__Work instructions__. Reproduce the data word for word, keeping every line complete.

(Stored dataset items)
------------------------------

Reaction: (6Z,9Z,12Z,15Z,18Z,21Z)-tetracosahexaenoyl-CoA (MNXM1104667) + O2 (MNXM735438) = H2O2 (MNXM732620) + (2E,6Z,9Z,12Z,15Z,18Z,21Z)-tetracosaheptaenoyl-CoA (MNXM739454)
Mass and charge balanced.

The same reaction in each source database:
- KEGG: (6Z,9Z,12Z,15Z,18Z,21Z)-Tetracosahexaenoyl-CoA + Oxygen <=> (2E,6Z,9Z,12Z,15Z,18Z,21Z)-Tetracosaheptaenoyl-CoA + Hydrogen peroxide
- MetaCyc: (6Z,9Z,12Z,15Z,18Z,21Z)-tetracosahexaenoyl-CoA + dioxygen => (2E,6Z,9Z,12Z,15Z,18Z,21Z)-tetracosaheptaenoyl-CoA + hydrogen peroxide
- Rhea: (6Z,9Z,12Z,15Z,18Z,21Z)-tetracosahexaenoyl-CoA + O2 = (2E,6Z,9Z,12Z,15Z,18Z,21Z)-tetracosaheptaenoyl-CoA + H2O2
- ModelSEED: O2 + (6Z,9Z,12Z,15Z,18Z,21Z)-Tetracosahexaenoyl-CoA = H2O2 + (2E,6Z,9Z,12Z,15Z,18Z,21Z)-Tetracosahepta-2,6,9,12,15,18,21-enoyl- CoA
- VMH: O2 + tetracosahexaenoyl coenzyme A => Hydrogen peroxide + trans-2-all-cis-6,9,12,15,18,21-tetracosaheptaenoyl-CoA

Names: (6Z,9Z,12Z,15Z,18Z,21Z)-tetracosahexaenoyl-CoA:oxygen 2-oxidoreductase; acyl-CoA oxidase
EC numbers: 1.3.3.6 (acyl-CoA oxidase)
Source identifiers: KEGG R07934, MetaCyc RXN-16134, Rhea 39119, ModelSEED rxn47321, VMH RE3145X
MetaNetX MNXR150111
Leishmania phagocytosis

Organism: Homo sapiens
Source: Reactome R-HSA-9664417; GO: phagocytosis (GO:0006909)

Part of: Parasite infection
Contains the pathways:
- FCGR3A-mediated phagocytosis

The internalization mechanism of leishmania parasites depends on not only the dynamic nature of the parasite's surface, but whether it is a non infective (procyclic) or infective (metacyclic) promastigote or infective amastigote, and also its virulent nature (Ueno et al. 2012 & Lee et al. 2018). Host receptors reported to facilitate Leishmania internalization include the third complement receptor (CR3), first complement receptor (CR1), mannose receptor (MR), Fc gamma receptors (FCGRs) and fibronectin receptors (FNRs) (Ueno et al 2012). The route of entry to the macrophage can affect the fate of the Leishmania parasite (Ueno et al. 2012).
Evidence (PubMed): 22726697, 23543768

Genes (sub-pathways included) (138): ABI1, ABI2, ABL1, ACTB, ACTG1, ACTR2, ACTR3, ARPC1A, ARPC1B, ARPC2, ARPC3, ARPC4, ARPC5, BAIAP2, BRK1, BTK, CD247, CD3G, CDC42, CRK, CYFIP1, CYFIP2, DOCK1, ELMO1, ELMO2, FCGR3A, FGR, FYN, GRB2, HCK, IGHG1, IGHG2, IGHG3, IGHG4, IGHV, IGHV1-2, IGHV1-46, IGHV1-69, IGHV2-5, IGHV2-70, IGHV3-11, IGHV3-13, IGHV3-23, IGHV3-30, IGHV3-33, IGHV3-48, IGHV3-53, IGHV3-7, IGHV3-9, IGHV4-34, IGHV4-39, IGHV4-59, IGHV7-81, IGKC, IGKV1-12, IGKV1-16, IGKV1-17, IGKV1-5, IGKV1D-12, IGKV1D-16, IGKV1D-33, IGKV1D-39, IGKV2-29, IGKV2-30, IGKV2D-28, IGKV2D-30, IGKV2D-40, IGKV3-11, IGKV3-15, IGKV3-20, IGKV3D-20, IGKV4-1, IGKV5-2, IGLC1, IGLC2, IGLC3, IGLC6, IGLC7, IGLV, IGLV1-36, IGLV1-40, IGLV1-44, IGLV1-47, IGLV1-51, IGLV10-54, IGLV11-55, IGLV2-11, IGLV2-14, IGLV2-18, IGLV2-23, IGLV2-33, IGLV2-8, IGLV3-1, IGLV3-12, IGLV3-16, IGLV3-19, IGLV3-21, IGLV3-22, IGLV3-25, IGLV3-27, IGLV4-3, IGLV4-60, IGLV4-69, IGLV5-37, IGLV5-45, IGLV6-57, IGLV7-43, IGLV7-46, IGLV8-61, LYN, MAPK1, MAPK3, MYH2, MYH9, MYO10, MYO1C, MYO5A, MYO9B, NCK1, NCKAP1, NCKAP1L, NCKIPSD, PTK2, RAC1, SRC, SYK, VAV1, VAV2, VAV3, WAS, WASF1, WASF2, WASF3, WASL, WIPF1, WIPF2, WIPF3, YES1
Leishmania major genes: LPG1G2
Caption: The computed catalytic cycle (top) and reaction coordinate diagram (bottom). The pathway that leads to the major product is a concerted asynchronous (2+2) aldol-lactonization process while all minor products undergo a spiro-lactonization mechanism that traps the forming enolate with the catalyst iminium. Previously postulated pathway, involving the formation of the zwitterionic aldol adduct, does not exist on this potential energy surface.
Paper: Catalytic Kinetic Resolution of a Dynamic Racemate: Highly Stereoselective β-Lactone Formation by N-Heterocyclic Carbene Catalysis. Ryne C. Johnston, et al. Chem Sci. ;5(5):1974-1982. PMC4096939, Figure 1
Pathway figure: The computed catalytic cycle (top) and reaction coordinate diagram (bottom)
One subsystem of iECP_1309, a genome-scale metabolic model of Escherichia coli 536: 1 reaction and 1 gene.

1. Pseudouridylate synthase
   2 H+ + Alpha-D-Ribose 5-phosphate + Uracil -> H2O + Pseudouridine 5 phosphate C9H11N2O9P  (cytosol)
   Genes: ECP_2597
   MetaNetX MNXR103310

Subsystem: Translation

------------------------------

__Solution__.
Reaction: (6Z,9Z,12Z,15Z,18Z,21Z)-tetracosahexaenoyl-CoA (MNXM1104667) + O2 (MNXM735438) = H2O2 (MNXM732620) + (2E,6Z,9Z,12Z,15Z,18Z,21Z)-tetracosaheptaenoyl-CoA (MNXM739454)
Mass and charge balanced.

The same reaction in each source database:
- KEGG: (6Z,9Z,12Z,15Z,18Z,21Z)-Tetracosahexaenoyl-CoA + Oxygen <=> (2E,6Z,9Z,12Z,15Z,18Z,21Z)-Tetracosaheptaenoyl-CoA + Hydrogen peroxide
- MetaCyc: (6Z,9Z,12Z,15Z,18Z,21Z)-tetracosahexaenoyl-CoA + dioxygen => (2E,6Z,9Z,12Z,15Z,18Z,21Z)-tetracosaheptaenoyl-CoA + hydrogen peroxide
- Rhea: (6Z,9Z,12Z,15Z,18Z,21Z)-tetracosahexaenoyl-CoA + O2 = (2E,6Z,9Z,12Z,15Z,18Z,21Z)-tetracosaheptaenoyl-CoA + H2O2
- ModelSEED: O2 + (6Z,9Z,12Z,15Z,18Z,21Z)-Tetracosahexaenoyl-CoA = H2O2 + (2E,6Z,9Z,12Z,15Z,18Z,21Z)-Tetracosahepta-2,6,9,12,15,18,21-enoyl- CoA
- VMH: O2 + tetracosahexaenoyl coenzyme A => Hydrogen peroxide + trans-2-all-cis-6,9,12,15,18,21-tetracosaheptaenoyl-CoA

Names: (6Z,9Z,12Z,15Z,18Z,21Z)-tetracosahexaenoyl-CoA:oxygen 2-oxidoreductase; acyl-CoA oxidase
EC numbers: 1.3.3.6 (acyl-CoA oxidase)
Source identifiers: KEGG R07934, MetaCyc RXN-16134, Rhea 39119, ModelSEED rxn47321, VMH RE3145X
MetaNetX MNXR150111
Leishmania phagocytosis

Organism: Homo sapiens
Source: Reactome R-HSA-9664417; GO: phagocytosis (GO:0006909)

Part of: Parasite infection
Contains the pathways:
- FCGR3A-mediated phagocytosis

The internalization mechanism of leishmania parasites depends on not only the dynamic nature of the parasite's surface, but whether it is a non infective (procyclic) or infective (metacyclic) promastigote or infective amastigote, and also its virulent nature (Ueno et al. 2012 & Lee et al. 2018). Host receptors reported to facilitate Leishmania internalization include the third complement receptor (CR3), first complement receptor (CR1), mannose receptor (MR), Fc gamma receptors (FCGRs) and fibronectin receptors (FNRs) (Ueno et al 2012). The route of entry to the macrophage can affect the fate of the Leishmania parasite (Ueno et al. 2012).
Evidence (PubMed): 22726697, 23543768

Genes (sub-pathways included) (138): ABI1, ABI2, ABL1, ACTB, ACTG1, ACTR2, ACTR3, ARPC1A, ARPC1B, ARPC2, ARPC3, ARPC4, ARPC5, BAIAP2, BRK1, BTK, CD247, CD3G, CDC42, CRK, CYFIP1, CYFIP2, DOCK1, ELMO1, ELMO2, FCGR3A, FGR, FYN, GRB2, HCK, IGHG1, IGHG2, IGHG3, IGHG4, IGHV, IGHV1-2, IGHV1-46, IGHV1-69, IGHV2-5, IGHV2-70, IGHV3-11, IGHV3-13, IGHV3-23, IGHV3-30, IGHV3-33, IGHV3-48, IGHV3-53, IGHV3-7, IGHV3-9, IGHV4-34, IGHV4-39, IGHV4-59, IGHV7-81, IGKC, IGKV1-12, IGKV1-16, IGKV1-17, IGKV1-5, IGKV1D-12, IGKV1D-16, IGKV1D-33, IGKV1D-39, IGKV2-29, IGKV2-30, IGKV2D-28, IGKV2D-30, IGKV2D-40, IGKV3-11, IGKV3-15, IGKV3-20, IGKV3D-20, IGKV4-1, IGKV5-2, IGLC1, IGLC2, IGLC3, IGLC6, IGLC7, IGLV, IGLV1-36, IGLV1-40, IGLV1-44, IGLV1-47, IGLV1-51, IGLV10-54, IGLV11-55, IGLV2-11, IGLV2-14, IGLV2-18, IGLV2-23, IGLV2-33, IGLV2-8, IGLV3-1, IGLV3-12, IGLV3-16, IGLV3-19, IGLV3-21, IGLV3-22, IGLV3-25, IGLV3-27, IGLV4-3, IGLV4-60, IGLV4-69, IGLV5-37, IGLV5-45, IGLV6-57, IGLV7-43, IGLV7-46, IGLV8-61, LYN, MAPK1, MAPK3, MYH2, MYH9, MYO10, MYO1C, MYO5A, MYO9B, NCK1, NCKAP1, NCKAP1L, NCKIPSD, PTK2, RAC1, SRC, SYK, VAV1, VAV2, VAV3, WAS, WASF1, WASF2, WASF3, WASL, WIPF1, WIPF2, WIPF3, YES1
Leishmania major genes: LPG1G2
Caption: The computed catalytic cycle (top) and reaction coordinate diagram (bottom). The pathway that leads to the major product is a concerted asynchronous (2+2) aldol-lactonization process while all minor products undergo a spiro-lactonization mechanism that traps the forming enolate with the catalyst iminium. Previously postulated pathway, involving the formation of the zwitterionic aldol adduct, does not exist on this potential energy surface.
Paper: Catalytic Kinetic Resolution of a Dynamic Racemate: Highly Stereoselective β-Lactone Formation by N-Heterocyclic Carbene Catalysis. Ryne C. Johnston, et al. Chem Sci. ;5(5):1974-1982. PMC4096939, Figure 1
Pathway figure: The computed catalytic cycle (top) and reaction coordinate diagram (bottom)
One subsystem of iECP_1309, a genome-scale metabolic model of Escherichia coli 536: 1 reaction and 1 gene.

1. Pseudouridylate synthase
   2 H+ + Alpha-D-Ribose 5-phosphate + Uracil -> H2O + Pseudouridine 5 phosphate C9H11N2O9P  (cytosol)
   Genes: ECP_2597
   MetaNetX MNXR103310

Subsystem: Translation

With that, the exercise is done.